Cordilleran Section - 112th Annual Meeting - 2016

Paper No. 28-1
Presentation Time: 1:35 PM

RELATIONS BETWEEN CRUSTAL BLOCKS AND EVOLUTION OF THE SAN ANDREAS FAULT SYSTEM


POWELL, Robert E., U.S. Geological Survey, Geology, Minerals, Energy, and Geophysics Science Center, 520 N Park Ave, Tucson, AZ 85719, rpowell@usgs.gov

Viewed as a passive crustal response to thermal and gravitational forces that drive plate tectonics, the structural complexity of the San Andreas Fault (SAF) system is not simply the result of an oceanic transform fault slicing across the western margin of the North American continent (NA), but rather of a more complicated transform interaction between the Pacific and NA plates beginning ~30 Ma. From this viewpoint, the holistic relation between the role of crustal blocks and the evolving spatial and temporal patterns of faults within and bounding them can help us understand the SAF system.

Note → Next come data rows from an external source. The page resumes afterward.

MNXR173551: R08125

Reaction: alpha-D-glucose 6-phosphate + L-lysine = N(6)-(6-phospho-D-fructosyl)-L-lysine + H2O
Mass and charge balanced.
EC numbers: 3.5.-.-

The same reaction in each source database:
- ModelSEED rxn15721 (R08125): H2O + Fructoselysine 6-phosphate = L-Lysine + alpha-D-Glucose 6-phosphate
# 5,10-Methenyltetrahydrofolate
KEGG compound C00445

Properties
* Formula: C20H22N7O6
* Exact mass: 456.1632
* Mol weight: 456.43

Reactions
* 5,10-Methylenetetrahydrofolate + NAD+ <=> 5,10-Methenyltetrahydrofolate + NADH (R01218, EC 1.5.1.15)
* 5,10-Methylenetetrahydrofolate + NADP+ <=> 5,10-Methenyltetrahydrofolate + NADPH (R01220, EC 1.5.1.5)
* 5,10-Methenyltetrahydrofolate + H2O <=> 10-Formyltetrahydrofolate + H+ (R01655, EC 3.5.4.9)
* Folinic acid <=> 5,10-Methenyltetrahydrofolate + H2O (R02300, EC 2.1.2.10)
* ATP + Folinic acid + H+ <=> ADP + Orthophosphate + 5,10-Methenyltetrahydrofolate (R02301, EC 6.3.3.2)
* 5-Formiminotetrahydrofolate + H+ <=> 5,10-Methenyltetrahydrofolate + Ammonia (R02302, EC 4.3.1.4)
* 5'-Phosphoribosylglycinamide + 5,10-Methenyltetrahydrofolate + H2O <=> 5'-Phosphoribosyl-N-formylglycinamide + Tetrahydrofolate (R04326, EC 2.1.2.2)

Pathways
* One carbon pool by folate (map00670)
* Carbon fixation pathways in prokaryotes (map00720)
* Metabolic pathways (map01100)
* Microbial metabolism in diverse environments (map01120)
* Carbon metabolism (map01200)
* Biosynthesis of cofactors (map01240)
* Folate transport and metabolism (map04981)

Modules
* C1-unit interconversion, prokaryotes (M00140)
* C1-unit interconversion, eukaryotes (M00141)
* Reductive acetyl-CoA pathway (Wood-Ljungdahl pathway) (M00377)

Networks
* Folate metabolism (nt06038)

Cross-references
* PubChem: 3733
* NIKKAJI: J1.213.619F
kmo (ZFIN:ZDB-GENE-030424-4)
Organism: Danio rerio
Type: Gene Ontology causal activity model

Annotated activities:
- kmo acts causally upstream of or within podocyte development [PMID 27020856]
- kmo acts causally upstream of or within response to yeast [PMID 23947337]
lactose degradation III

Organisms with evidence: Aspergillus niger, Homo sapiens, Trichoderma reesei, Escherichia coli str. K-12 substr. MG1655, Sinorhizobium meliloti 1021
Source: MetaCyc

Identifier: BGALACT-PWY
Synonyms: lactose degradation 3
Pathway class: Lactose Degradation
Linked pathways: β-D-galactopyranose -> D-galactose degradation I (Leloir pathway)
Expected taxonomic range: Bacteria

Steps:
1. lactose + H2O => β-D-galactopyranose + D-glucopyranose (EC 3.2.1.108; BETAGALACTOSID-RXN)
   enzyme: lactose β-galactosidase [Aspergillus niger], encoded by lacA (P29853)
   enzyme: lactase [Homo sapiens], encoded by LCT (P09848); inhibited by phlorizin (competitive), tris (competitive); located in plasma membrane (sensu Animalia)
   enzyme: lactose galactohydrolase, gene not recorded (protein β-galactosidase subunit)
   enzyme: lactose β-galactosidase [Trichoderma reesei], encoded by bga1 (Q70SY0)
   enzyme: lactose galactohydrolase [Escherichia coli], encoded by lacZ (b0344); cofactors: Mg2+; inhibited by β-D-galactopyranose (competitive), a heavy metal ion, β-D-galactopyranosyl trimethylammonium bromide (competitive), a chelator, ethanolamine, ethylenediamine, (1/2,5,6)-2-(3-azibutylthio)-5,6-epoxy-3-cyclohexen-1-ol, isopropyl β-D-galactopyranoside, conduritol C cis-epoxide (competitive), propan-1-ol, 1-ethyl-3-(3-dimethylaminopropyl)-carbodiimide, 5-amino-5-deoxy-D-galactopyranoside, 2-mercaptoethanol, 2-aminogalactopyranose (competitive), phenyl-1-thio-β-D-galactopyranoside (competitive), cysteamine, 1,5-dideoxy-1,5-imino-D-galactitol, D-galactal (competitive), 2-phenylethyl β-D-thiogalactopyranoside, an alkylmercury, 2-deoxy-2-fluoro-β-D-galactopyranosyl fluoride, D-galactosylamine, o-nitrophenol β-thiogalactoside (competitive); located in cytosol
   enzyme: β-galactosidase [Sinorhizobium meliloti], encoded by LacZ

Genes (5): lacA, LCT, bga1, lacZ, LacZ
Terpenoid backbone biosynthesis

ModelSEED model template for Gram-negative bacteria, version 7. Each reaction is followed by the functional roles that bring it into a model.

2 NAD + CoA + Mevalonic acid <=> 2 NADH + 2 H+ + HMG-CoA (rxn01500; conditional)
  requires: hydroxymethylglutaryl-CoA reductase (EC 1.1.1.88)
2 NADPH + 2 H+ + HMG-CoA => 2 NADP + CoA + Mevalonic acid (rxn01501; conditional)
  requires: 3-hydroxy-3-methylglutaryl-coenzyme A reductase (EC 1.1.1.34) OR hydroxymethylglutaryl-CoA reductase (NADPH) (EC 1.1.1.34) OR Hydroxymethylglutaryl-CoA reductase (EC 1.1.1.34)
ATP + Mevalonic acid => ADP + H+ + 5-phosphomevalonate (rxn01607; conditional)
  requires: Mevalonate kinase (EC 2.7.1.36)
ATP + H+ + 5-phosphomevalonate => ADP + 5-diphosphomevalonate (rxn02322; conditional)
  requires: Phosphomevalonate kinase (EC 2.7.4.2)
ATP + 5-diphosphomevalonate => ADP + Phosphate + CO2 + Isopentenyldiphosphate (rxn00829; conditional)
  requires: Diphosphomevalonate decarboxylase (EC 4.1.1.33)
Isopentenyldiphosphate <=> DMAPP (rxn00830; conditional)
  requires: Isopentenyl-diphosphate delta-isomerase (EC 5.3.3.2) OR Isopentenyl-diphosphate delta-isomerase, FMN-dependent (EC 5.3.3.2)
Isopentenyldiphosphate + DMAPP => PPi + H+ + Geranyldiphosphate (rxn01213; conditional)
  requires: Dimethylallyltransferase (EC 2.5.1.1)
Isopentenyldiphosphate + Geranyldiphosphate => PPi + H+ + Farnesyldiphosphate (rxn01466; conditional)
  requires: (2E,6E)-farnesyl diphosphate synthase (EC 2.5.1.10)
Isopentenyldiphosphate + Farnesyldiphosphate => PPi + H+ + Geranylgeranyl diphosphate (rxn01486; conditional)
  requires: Geranylgeranyl diphosphate synthase (EC 2.5.1.29)
3 NADPH + 3 H+ + Geranylgeranyl diphosphate <=> 3 NADP + Phytyl diphosphate (rxn01487; conditional)
  requires: geranylgeranyl diphosphate reductase (EC 1.3.1.83)
CTP + 2-C-methyl-D-erythritol4-phosphate => PPi + 4--cytidine5-diphospho-2-C-methyl-D-erythritol (rxn03907; conditional)
  requires: 2-C-methyl-D-erythritol 4-phosphate cytidylyltransferase (EC 2.7.7.60)
ATP + 4--cytidine5-diphospho-2-C-methyl-D-erythritol => ADP + H+ + 2-phospho-4--cytidine5-diphospho-2-C-methyl-D-erythritol (rxn03908; conditional)
  requires: 4-diphosphocytidyl-2-C-methyl-D-erythritol kinase (EC 2.7.1.148)
Pyruvate + H+ + Glyceraldehyde3-phosphate => CO2 + 1-deoxy-D-xylulose5-phosphate (rxn03909; conditional)
  requires: 1-deoxy-D-xylulose 5-phosphate synthase (EC 2.2.1.7)
NADP + 2-C-methyl-D-erythritol4-phosphate <=> NADPH + H+ + 1-deoxy-D-xylulose5-phosphate (rxn03958; conditional)
  requires: 1-deoxy-D-xylulose 5-phosphate reductoisomerase (EC 1.1.1.267)
2-phospho-4--cytidine5-diphospho-2-C-methyl-D-erythritol <=> CMP + 2-C-methyl-D-erythritol2-4-cyclodiphosphate (rxn03910; conditional)
  requires: 2-C-methyl-D-erythritol 2,4-cyclodiphosphate synthase (EC 4.6.1.12)
S-Adenosyl-L-methionine + Protein C-terminal S-farnesyl-L-cysteine <=> S-Adenosyl-homocysteine + Protein C-terminal S-farnesyl-L-cysteine methyl ester (rxn06710; conditional)
2 H+ + 2-C-methyl-D-erythritol2-4-cyclodiphosphate + 2 Reducedferredoxin => H2O + 1-Hydroxy-2-methyl-2-butenyl 4-diphosphate + 2 Oxidizedferredoxin (rxn14070; conditional)
  requires: (E)-4-hydroxy-3-methylbut-2-enyl-diphosphate synthase (ferredoxin) (EC 1.17.7.1)
NADPH + H+ + 1-Hydroxy-2-methyl-2-butenyl 4-diphosphate => H2O + NADP + Isopentenyldiphosphate (rxn04113; conditional)
  requires: 4-hydroxy-3-methylbut-2-enyl diphosphate reductase (EC 1.17.1.2) OR 4-hydroxy-3-methylbut-2-enyl diphosphate reductase (EC 1.17.7.4)
7 Isopentenyldiphosphate + trans,trans,cis-Geranylgeranyl diphosphate => 7 PPi + 7 H+ + Bactoprenyl diphosphate (rxn04308; conditional)
NADPH + H+ + 1-Hydroxy-2-methyl-2-butenyl 4-diphosphate => H2O + NADP + DMAPP (rxn04996; conditional)
  requires: 4-hydroxy-3-methylbut-2-enyl diphosphate reductase (EC 1.17.1.2)
DMAPP => PPi + H+ + Isoprene (rxn11733; conditional)
NADH + H+ + 1-Hydroxy-2-methyl-2-butenyl 4-diphosphate => H2O + NAD + DMAPP (rxn08352; conditional)
  requires: 4-hydroxy-3-methylbut-2-enyl diphosphate reductase (EC 1.17.1.2) OR 4-hydroxy-3-methylbut-2-enyl diphosphate reductase (EC 1.17.7.4)
NADH + H+ + 1-Hydroxy-2-methyl-2-butenyl 4-diphosphate => H2O + NAD + Isopentenyldiphosphate (rxn08756; conditional)
  requires: 4-hydroxy-3-methylbut-2-enyl diphosphate reductase (EC 1.17.1.2)
5 Isopentenyldiphosphate + Farnesyldiphosphate => 5 PPi + 5 H+ + Farnesylfarnesylgeraniol (rxn09037; conditional)
  requires: Octaprenyl diphosphate synthase (EC 2.5.1.90)
8 Isopentenyldiphosphate + Farnesyldiphosphate => 8 PPi + 8 H+ + Bactoprenyl diphosphate (rxn09345; conditional)
7 Isopentenyldiphosphate + Farnesyldiphosphate => 7 PPi + 7 H+ + all trans Decaprenyl diphosphate (rxn10785; conditional)
3 Isopentenyldiphosphate + Farnesyldiphosphate => 3 PPi + 3 H+ + all-trans-Hexaprenyl diphosphate (rxn13477; conditional)
H2O + Farnesyldiphosphate => PPi + H+ + 2-trans,6-trans-Farnesol (rxn14080; conditional)
Isopentenyldiphosphate + Geranyldiphosphate => PPi + H+ + (2Z,6E)-Farnesyl diphosphate (rxn14126; conditional)
  requires: (2E,6Z)-farnesyl diphosphate synthase (EC 2.5.1.68)
7 Isopentenyldiphosphate + (2Z,6E)-Farnesyl diphosphate => 7 PPi + 7 H+ + (2Z,6Z,10Z,14Z,18Z,22Z,26Z,30Z,34E)-Decaprenyl diphosphate (rxn16106; conditional)
  requires: trans,polycis-decaprenyl diphosphate synthase (EC 2.5.1.86)
2 Isopentenyldiphosphate + Geranylgeranyl diphosphate => 2 PPi + 2 H+ + all-trans-Hexaprenyl diphosphate (rxn16107; conditional)
  requires: Hexaprenyl diphosphate synthase (EC 2.5.1.33)
4 Isopentenyldiphosphate + Farnesyldiphosphate => 4 PPi + 4 H+ + all-trans-Heptaprenyl diphosphate (rxn16108; conditional)
  requires: Heptaprenyl diphosphate synthase component I (EC 2.5.1.30) AND Heptaprenyl diphosphate synthase component II (EC 2.5.1.30)
7 Isopentenyldiphosphate + Geranyldiphosphate => 7 PPi + 7 H+ + Solanesyl diphosphate (rxn16110; conditional)
  requires: Solanesyl diphosphate synthase (EC 2.5.1.11)
5 Isopentenyldiphosphate + Geranylgeranyl diphosphate => 5 PPi + 5 H+ + Solanesyl diphosphate (rxn16111; conditional)
  requires: Nonaprenyl diphosphate synthase (geranylgeranyl-diphosphate specific) (EC 2.5.1.85)
7 Isopentenyldiphosphate + Geranylgeranyl diphosphate => 7 PPi + 7 H+ + tritrans,heptacis-Undecaprenyl diphosphate (rxn16578; conditional)
  requires: Undecaprenyl diphosphate synthase (geranylgeranyl diphosphate specific) (EC 2.5.1.89)
ATP + H+ + Isopentenyl phosphate <=> ADP + Isopentenyldiphosphate (rxn20839; conditional)
  requires: Isopentenyl phosphate kinase (EC 2.7.4.26)
ATP + 5-phosphomevalonate => ADP + Phosphate + CO2 + Isopentenyl phosphate (rxn40324; conditional)
  requires: Phosphomevalonate decarboxylase (EC 4.1.1.99)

Balanced reconstruction of basement rocks and overlying strata along the SAF system reveals the pre-late Cz paleogeology of southern CA (Powell, 1993). Palinspastically restored assemblages define three major basement blocks: the Peninsular Ranges and Sierra Nevada batholiths (PRB & SNB) and an intervening block formed by reassembly of crystalline rocks of the Mojave Desert-Transverse Ranges-Salinian proto-block (MTSB) (Powell, 1981).

As transform-margin deformation evolved, the PRB and SNB acted as rigid blocks between deforming crust to the E and W (Great Basin/Walker Lane E of SNB and Coast Ranges/SAF W of SNB; Sonoran Basin and Range/Gulf of CA E of PRB and continental borderland W of PRB). In contrast, faults were distributed through the MTSB, which was deformed sequentially by zones of transtensional dextral shear, by sets of right- and left-lateral faults, and ultimately by contractional folding and thrusting. As do the SNB and PRB, the MTSB consists of Mz batholithic rocks--but in contrast to those blocks, the MTSB also contains widespread exposures of Proterozoic crust and is underplated by Mz oceanic crust and metamorphosed Mz-Cz rocks in exposures of Pelona-Orocopia-Rand Schist exhumed beneath low-angle faults.

The evolving strain pattern suggests that the rigid PRB and SNB rotated clockwise within right-lateral couples, whereas the more pervasively deforming crust of the MTSB, bounded to the N by the evolving Garlock Fault and to the S by faults along the S flank of the Transverse Ranges, responded as a more readily deformable “soft” domain in a sinistral couple between the two rigid blocks. As plate-margin deformation progressed the PRB and SNB indenters converged on one another while the MTSB “escaped” from between the two.